EXERCISE INPUT Start Marker

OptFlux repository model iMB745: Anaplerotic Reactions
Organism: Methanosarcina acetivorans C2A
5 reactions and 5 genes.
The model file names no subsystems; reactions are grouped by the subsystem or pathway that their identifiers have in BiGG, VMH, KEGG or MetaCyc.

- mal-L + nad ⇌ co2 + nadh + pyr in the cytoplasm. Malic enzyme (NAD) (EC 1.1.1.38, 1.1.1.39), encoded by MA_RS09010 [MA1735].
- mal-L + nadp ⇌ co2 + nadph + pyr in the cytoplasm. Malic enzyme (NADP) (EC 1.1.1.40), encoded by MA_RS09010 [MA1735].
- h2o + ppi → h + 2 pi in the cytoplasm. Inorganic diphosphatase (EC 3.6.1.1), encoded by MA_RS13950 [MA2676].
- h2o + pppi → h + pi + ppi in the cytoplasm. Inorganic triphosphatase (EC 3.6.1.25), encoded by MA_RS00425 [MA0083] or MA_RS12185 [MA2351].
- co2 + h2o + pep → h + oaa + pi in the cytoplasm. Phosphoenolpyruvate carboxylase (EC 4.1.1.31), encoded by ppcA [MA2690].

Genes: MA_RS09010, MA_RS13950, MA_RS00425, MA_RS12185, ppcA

EXERCISE INPUT End Marker

__ASSIGNED TASK__
The required answer is the run of lines above, starting at the line with "- h2o + ppi" and ending at the line with "- h2o + pppi", reproduced exactly with both ends.

__OUTPUT OF THE EXERCISE__
- h2o + ppi → h + 2 pi in the cytoplasm. Inorganic diphosphatase (EC 3.6.1.1), encoded by MA_RS13950 [MA2676].
- h2o + pppi → h + pi + ppi in the cytoplasm. Inorganic triphosphatase (EC 3.6.1.25), encoded by MA_RS00425 [MA0083] or MA_RS12185 [MA2351].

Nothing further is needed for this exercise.